Paper: PMC12119994 (part 1 of 3)
Source: Rummagene, which extracts columns of genes from supplementary tables. Genes are given as human symbols even where the study used another organism, and not in the table's order.

Column: 41598_2025_910_MOESM1_ESM.xlsx-Additional_file_1_Active_Compon-Unnamed_2
Paper: PMC13606070
Gene lists read by software from the paper's tables and supplementary files (Rummagene). Names were converted to human gene symbols, whatever the organism studied; row order is not kept.

Column: v1.xml-Table_1-Gene
Genes (16): ADAMTS4, ALPP, COMMD7, CXCL8, CXCR4, IL1R1, IL2RB, ITGAL, MEFV, OLFML3, PDGFRB, STAT3, STAT5B, TGFB1, TMEM258, TNF
Paper: PMC10963792 (part 2 of 2)
Source: Rummagene, which extracts columns of genes from supplementary tables. Genes are given as human symbols even where the study used another organism, and not in the table's order.

Column: 41598_2024_57794_MOESM6_ESM.xlsx-Sheet8-Unnamed_3
Paper: PMC11449776
Gene lists read by software from the paper's tables and supplementary files (Rummagene). Names were converted to human gene symbols, whatever the organism studied; row order is not kept.

Column: Table_1.XLSX-Sheet1-id
Genes (1131): AAK1, ABCA13, ABCB1, ABCD1, ABHD12B, ABLIM1, ABTB1, ACACB, ACADSB, ACOX2, ACSL1, ACSS3, ACTA2, ACVR2A, ACVR2B, ACVRL1, ACYP2, ADAM23, ADAM28, ADAM8, ADAMTS2, ADAMTS4, ADARB1, ADAT2, ADCY4, ADGRE5, ADGRG3, ADHFE1, ADM, ADO, ADRB2, AFF3, AGPAT2, AGTRAP, AHSP, AJAP1, AK5, AKT3, ALAS2, ALDH1A2, ALOX15, ALOX15B, ALOX5, ALOX5AP, ALPK3, ALPL, AMIGO1, AMOT, ANAPC1, ANK1, ANKMY2, ANKRD22, ANKRD26, ANKRD36, ANKRD36C, ANKS6, ANLN, ANPEP, ANXA3, AP3B2, AP4S1, AP5B1, APBA2, APOBEC3B, APOBR, APOL1, APOL4, AQP3, ARG1, ARG2, ARHGAP23, ARHGEF40, ARHGEF9, ARL10, ARMC12, ARMCX2, ASGR2, ASPH, ASPRV1, ATP1B1, ATP2A1, ATP2C2, ATPAF1, AUTS2, AZU1, B3GNT8, BACH2, BATF2, BCAS4, BCL11A, BCL11B, BCL2, BCL2L15, BEX1, BEX4, BICDL2, BMX, BPGM, BPHL, BPI, BRCA2, BRIP1, BSND, BTBD19, BTNL3, C10orf105, C15orf61, C1QA, C1QB, C1QC, C1QTNF3, C1orf21, C1orf226, C1orf74, C2, C5orf63, CA1, CA12, CA4, CA5B, CACNA2D4, CACNG6, CAMK4, CAMKK1, CAMP, CAPN13, CAPRIN2, CARMIL1, CASP6, CAVIN1, CBLB, CBS, CCDC136, CCDC141, CCDC194, CCDC50, CCDC66, CCDC88B, CCL23, CCNA1, CCND2, CCNJL, CCR6, CCSER2, CD14, CD160, CD163, CD177, CD2, CD24, CD244, CD3G, CD40LG, CD63, CD84, CD8B2, CD96, CDA, CDC23, CDCA2, CDCA5, CDHR3, CDK1, CDKN1A, CDT1, CEACAM1, CEACAM4, CEACAM6, CEACAM8, CEBPD, CENPA, CENPV, CEP126, CEP41, CES1, CETP, CFAP36, CFAP44, CFAP45, CFAP58, CFAP77, CFH, CFL2, CFP, CHD6, CHIT1, CHMP7, CIMAP1B, CITED4, CKAP4, CKLF-CMTM1, CLDN9, CLEC11A, CLEC18A, CLEC2D, CLEC4E, CLEC5A, CLNK, CLTCL1, CLU, CMC4, CMPK2, CMTM5, CNKSR2, CNR2, CNTNAP1, COL17A1, COL1A1, COL1A2, COL7A1, COL9A2, COLGALT2, COMMD3-BMI1, COQ10A, COX11, CR1, CR1L, CR2, CRISP2, CRISP3, CRISPLD2, CRTAM, CRYZ, CSF3R, CST7, CTRL, CTSD, CTSG, CWF19L2, CXCL16, CYP17A1, CYP4V2, CYSLTR2, CYSTM1, CYYR1, DAAM2, DCAF1, DDAH2, DDHD2, DDR2, DEFA1, DEFA1B, DEFA3, DEFA4, DENND11, DENR, DEPDC1, DEPDC1B, DGKE, DHRS13, DHRS9, DHX34, DIMT1, DMRTC2, DNAAF10, DNAH10, DNAH14, DNAJC16, DNAJC18, DNM1, DOC2B, DOCK1, DOCK10, DOK3, DOK6, DRC2, DRC8, DTHD1, DUSP1, DUSP13B, DUSP28, DYNC1I1, DYNLT5, DYRK2, DYRK3, DYRK4, DYSF, E2F1, E2F5, E2F8, EBF1, ECE1, ECHDC3, ECI2, ECM1, EEF2K, EEIG1, EFCAB12, EGF, EGFL7, EIF2AK2, EIF4A2, ELANE, ELAPOR2, ELOVL3, ELP2, EMID1, EMILIN1, EML6, ENPP3, EP400, EPCAM, EPHA4, EPHB2, EPHX2, EPSTI1, ERFE, ERG, ERMP1, ERVW-1, ESAM, ESPL1, ESYT2, ETS1, ETV4, ETV7, EXOG, F12, F2RL2, FAAH2, FAM117B, FAM162A, FAM209B, FAM20A, FARP2, FBLN5, FBXL22, FBXO21, FBXO25, FBXO32, FBXO6, FCAR, FCGR1A, FCRL3, FDXACB1, FES, FFAR2, FFAR3, FGFBP3, FGFR4, FHDC1, FIGN, FITM2, FKBP5, FKBP9, FLNB, FLOT1, FLOT2, FLT1, FLT3, FMNL3, FNBP4, FOLR3, FOXD4L1, FOXP1, FSTL3, FUT7, FZD5, G0S2, G6PD, GAA, GADD45A, GADD45B, GADD45G, GALNT14, GARRE1, GAS2L1, GAS7, GBA1, GBP1, GBP6, GDF11, GDF15, GEMIN6, GLDN, GLOD4, GLS2, GLT1D1, GMPR, GOLGA8A, GOLGA8B, GPA33, GPATCH11, GPER1, GPR18, GPR183, GPR19, GPR42, GPR84, GPRASP1, GRAMD1A, GRB10, GREP1, GRINA, GRN, GSDMB, GSDME, GSN, GSTA4, GTF2H2, GYG1, GYPA, GYPB, GZMA, GZMK, H2AC8, H2BC17, H2BC5, H2BC7, H2BC8, H2BC9, H4C8, HABP4, HACD3, HACL1, HBD, HELZ2, HERC5, HGF, HHAT, HJURP, HK3, HLA-C, HLA-DOA, HLX, HNRNPH1, HOMER3, HOPX, HP, HPD, HPN, HRH2, HROB, HSPA1A, HSPA1B, HSPA6, HTRA3, ICA1, IFFO2, IFI35, IFI44, IFI44L, IFI6, IFIT1, IFIT1B, IFIT2, IFIT3, IFITM1, IFITM10, IFITM2, IFITM3, IFT38, IGFBP2, IHO1, IL18R1, IL18RAP, IL1R1, IL1R2, IL1RN, IL24, IL34, IL5RA, IL7R, IMMP2L, INHBA, INHBB, INSC, INSL3, IRAK3, IRF2BPL, IRF7, IRS2, ISG15, ITGA2B, ITGA7, ITGA9, ITGAM, ITK, ITM2A, ITPK1, JDP2, KAT14, KCND1, KCNE1, KCNG2, KCNH3, KCNMA1, KCTD14, KCTD7, KDSR, KIAA1671, KIF18B, KIF20A, KIF5C, KIFC1, KIFC3, KLF12, KLHDC1, KLHDC8A, KLHDC8B, KLHL20, KLHL3, KLRB1, KLRC2, KLRF1, KLRG1, KLRK1, KMT2A, KRABD5, KREMEN1, L3MBTL1, LAMC1, LANCL1, LAX1, LBH, LCN2, LEF1, LEPR, LETMD1, LGALS9C, LGALSL, LHX1, LIAS, LILRA5, LILRA6, LILRB3, LILRB5, LMTK1, LOC102723475, LOC124904411, LOC400499, LOXHD1, LOXL1, LPAR2, LPO, LRFN1, LRG1, LRIG1, LRP10, LRRC1, LRRC39, LRRC70, LRRN1, LRRN3, LTB4R, LTF, LY6E, LY6G6C, LY6G6F, LYRM2, LYRM7, LYVE1, MAB21L3, MACIR, MAFG, MAGEE1, MAN1C1, MAN2A2, MANSC1, MAOA, MAP1A, MAP1S, MAP3K9, MAPKAPK5, MBOAT7, MCAM, MCEMP1, MDK, MDN1, MEFV, METAP1, METAP1D, METTL2A, MGAM, MGAM2, MGLL, MIIP, MINAR1, MIS12, MISP3, MKI67, MLLT3, MMP25, MMP8, MMP9, MMRN1, MPIG6B, MPO, MPRIP, MROH6, MRPL45, MS4A1, MS4A3, MS4A4A, MSANTD2, MSRB1, MSRB2, MSRB3, MT2A, MTA3, MTARC1, MTERF4, MTR, MTRFR, MX1, MX2, MXD3, MXRA8, MYBL1, MYBPC3, MYCL, MYL9, MYO10, MYO6, MYO7A, MYO7B, NAA35, NADK, NAP1L1, NAPA, NAPEPLD, NATD1, NBEAL2, NCBP2, NCF1, NCF4, NDFIP2, NDUFB5, NEBL, NECTIN2, NELL2, NFAM1, NFATC2, NFE2, NIF3L1, NIPA1, NLRC4, NLRP12, NLRP6, NLRX1, NMT2, NNMT, NOG, NOS1AP, NPAS2, NQO2, NR1D2, NR3C2, NRCAM, NRN1, NT5DC4, NT5E, NTNG2, NTSR1, NUBPL, NUCKS1, NUPR1, NVL, OAS1, OAS3, OASL, OLAH, OLFM2, OLFM4, OLIG2, OLR1, OPLAH, OPRL1, OR5K2, ORC5, ORM1, OSBP2, OSBPL10, OSBPL6, OSCAR, OSGEPL1, OSM, OTOF, OTUD7A, OXNAD1, P2RX1, P2RY10, P4HA2, PADI4, PAFAH2, PAIP2B, PALS2, PANX2, PAQR6, PAQR8, PARP10, PASK, PCOLCE2, PCSK9, PDCD4, PDE2A, PDE6B, PDE7A, PDLIM7, PEAK3, PEAR1, PEBP1, PER1, PER3, PFKFB2, PFKFB3, PFKFB4, PGD, PGLYRP1, PGRMC2, PHC1, PHC2, PID1, PIGH, PIGL, PIGP, PIWIL4, PLA2G7, PLAAT5, PLAU, PLEKHA1, PLEKHA5, PLIN3, PLIN4, PLIN5, PLK1, PLOD1, PLOD2, PLPP1, PLPP3, PLPP5, PLPP6, PLPPR3, PLSCR1, PLTP, PLXDC1, PLXNA4, PLXNB3, PML, PMP22, PNPLA1, PNPLA4, POGLUT1, POLR1E, POR, POU6F1, PPARA, PPARG, PPIAL4G, PPIAL4H, PPIL1, PPIP5K1, PPP1R16B, PPP3CC, PRAM1, PRKCA, PRKCH, PRKRA, PRRG4, PRRT4, PRTN3, PRXL2A, PTCD3, PTGDR, PTGDR2, PTGFR, PTGR1, PTX3, PURA, PYGL, PYGM, QSOX1, RAB13, RAB20, RAB28, RAB36, RAB40B, RAB42, RAB6B, RAB9B, RAD1, RAD18, RADX, RALGAPA1, RAMACL, RASGRF2, RASGRP1, RCAN3, RCN3, RCVRN, REEP2, REM2, RETN, RFX2, RGL4, RGMA, RGS16, RHAG, RHOG, RHOH, RIC3, RIOX2, RNASE1, RNASE2, RNASE3, ROPN1L, RORA, RP1L1, RPF2, RPH3A, RPH3AL, RPL10A, RPL12, RPL14, RPL19, RPL22, RPL23A, RPL27A, RPL32, RPL37, RPL37A, RPL38, RPS13, RPS18, RPS20, RPS25, RPS4X, RPUSD4, RSAD2, RSPH14, RSPH9, RTKN2, RTN2, RUNDC3A, RYR2, S100A12, S100A8, S100A9, S100P, S1PR4, SACK1A, SAMD14, SAP25, SAP30, SBNO2, SCD5, SCN1B, SCN5A, SDR42E1, SECTM1, SELP, SEMA3B, SEMA4A, SEMA6B, SEPTIN11, SEPTIN4, SEPTIN5, SEPTIN6, SEPTIN8, SERINC2, SERPINA1, SERPINB10, SERPINE1, SERPING1, SET, SETBP1, SETD6, SFMBT1, SFXN2, SGCD, SGK1, SH3PXD2A, SH3PXD2B, SH3YL1, SHISA7, SHKBP1, SHROOM2, SHROOM4, SIAH2, SIGLEC1, SIGLEC11, SIGLEC14, SIPA1L2, SLAMF1, SLAMF6, SLC11A1, SLC16A3, SLC1A3, SLC20A2, SLC22A4, SLC24A1, SLC24A3, SLC25A17, SLC25A18, SLC25A26, SLC26A6, SLC26A8, SLC28A3, SLC2A11, SLC2A3, SLC2A5, SLC30A4, SLC38A1, SLC5A10, SLC5A9, SLC66A2, SLC7A6, SLC9A5, SLCO4A1, SLIT1, SLPI, SMAD3, SMAP2, SMARCD3, SMIM10L2A, SMKR1, SMPD3, SMPDL3B, SMTNL1, SNED1, SNRPA1, SOCS3, SOCS7, SOFU1, SORCS2, SORT1, SOX6, SPACDR, SPAG4, SPATC1, SPATS2L, SPC25, SPEF2, SPI1, SPMIP4, SPTA1, SPTB, SQOR, SRSF7, SSBP2, ST6GAL1, ST6GALNAC3, ST8SIA1, STARD9, STAT4, STOM, STOX2, STPG4, STRBP, STXBP2, SUCNR1, SULT1A2, SUN1, SYN2, SYNGAP1, TACSTD2, TAP1, TARM1, TARS3, TBC1D4, TBC1D8, TBKBP1, TC2N, TCF7, TCIRG1, TCN1, TCN2, TDRD9, TEF, TESPA1, TFEB, TFPI, TGFB1, TGFB3, TGFBR3, TGM2, THBS1, THEM4, THNSL1, TIAM1, TIMCC, TIMM10, TIMM10B, TIMM21, TIMM9, TIMP1, TIMP4, TLCD4, TLN1, TLR2, TLR5, TMC4, TMC5, TMCC2, TMEM116, TMEM119, TMEM132D, TMEM140, TMEM243, TMEM38A, TMEM50B, TMEM52B, TMEM54, TMEM88, TMEM91, TMIGD3, TMT1B, TNFAIP6, TNFRSF12A, TNIK, TNNT3, TNRC6C, TOM1, TOX, TP53I11, TP53I3, TPST1, TPX2, TRABD2A, TRAF1, TRAF5, TREML1, TREML4, TRIP13, TRPM2, TSEN15, TSHZ1, TSLIG3B, TSPAN9, TSPO, TTC12, TTC19, TTC24, TTC3, TTC34, TWIST2, TXK, TYMP, UBE2C, UBTD1, UFSP2, UNC13D, UNC5A, UNC93B1, UPK3B, UPP1, URI1, UTP15, UTP25, VANGL2, VNN1, VPS9D1, VSIG1, VSIG4, VSIG8, VSIR, WBP2NL, WDR27, WFDC1, XIRP2, XK, XPA, YOD1, YPEL1, ZBED2, ZBP1, ZBTB16, ZBTB40, ZBTB5, ZBTB8A, ZCCHC18, ZDHHC12, ZDHHC19, ZFP14, ZFP28, ZFP62, ZFP82, ZFP90, ZHX3, ZNF10, ZNF141, ZNF146, ZNF239, ZNF248, ZNF266, ZNF275, ZNF286A, ZNF287, ZNF30, ZNF337, ZNF33B, ZNF347, ZNF382, ZNF416, ZNF419, ZNF420, ZNF439, ZNF467, ZNF491, ZNF512, ZNF528, ZNF529, ZNF530, ZNF540, ZNF544, ZNF548, ZNF549, ZNF558, ZNF559, ZNF566, ZNF595, ZNF600, ZNF606, ZNF607, ZNF608, ZNF664, ZNF678, ZNF69, ZNF75A, ZNF766, ZNF787, ZNF792, ZNF80, ZNF827, ZNF831, ZNF853, ZNF875, ZNHIT6, ZSCAN2, ZSWIM5, ZYX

-.-.-

• Directions
Only the lines from the beginning of the material through the line with "Column: Table_1.XLSX-Sheet1-id" should appear in the answer, each copied exactly.

• Result
Paper: PMC12119994 (part 1 of 3)
Source: Rummagene, which extracts columns of genes from supplementary tables. Genes are given as human symbols even where the study used another organism, and not in the table's order.

Column: 41598_2025_910_MOESM1_ESM.xlsx-Additional_file_1_Active_Compon-Unnamed_2
Paper: PMC13606070
Gene lists read by software from the paper's tables and supplementary files (Rummagene). Names were converted to human gene symbols, whatever the organism studied; row order is not kept.

Column: v1.xml-Table_1-Gene
Genes (16): ADAMTS4, ALPP, COMMD7, CXCL8, CXCR4, IL1R1, IL2RB, ITGAL, MEFV, OLFML3, PDGFRB, STAT3, STAT5B, TGFB1, TMEM258, TNF
Paper: PMC10963792 (part 2 of 2)
Source: Rummagene, which extracts columns of genes from supplementary tables. Genes are given as human symbols even where the study used another organism, and not in the table's order.

Column: 41598_2024_57794_MOESM6_ESM.xlsx-Sheet8-Unnamed_3
Paper: PMC11449776
Gene lists read by software from the paper's tables and supplementary files (Rummagene). Names were converted to human gene symbols, whatever the organism studied; row order is not kept.

Column: Table_1.XLSX-Sheet1-id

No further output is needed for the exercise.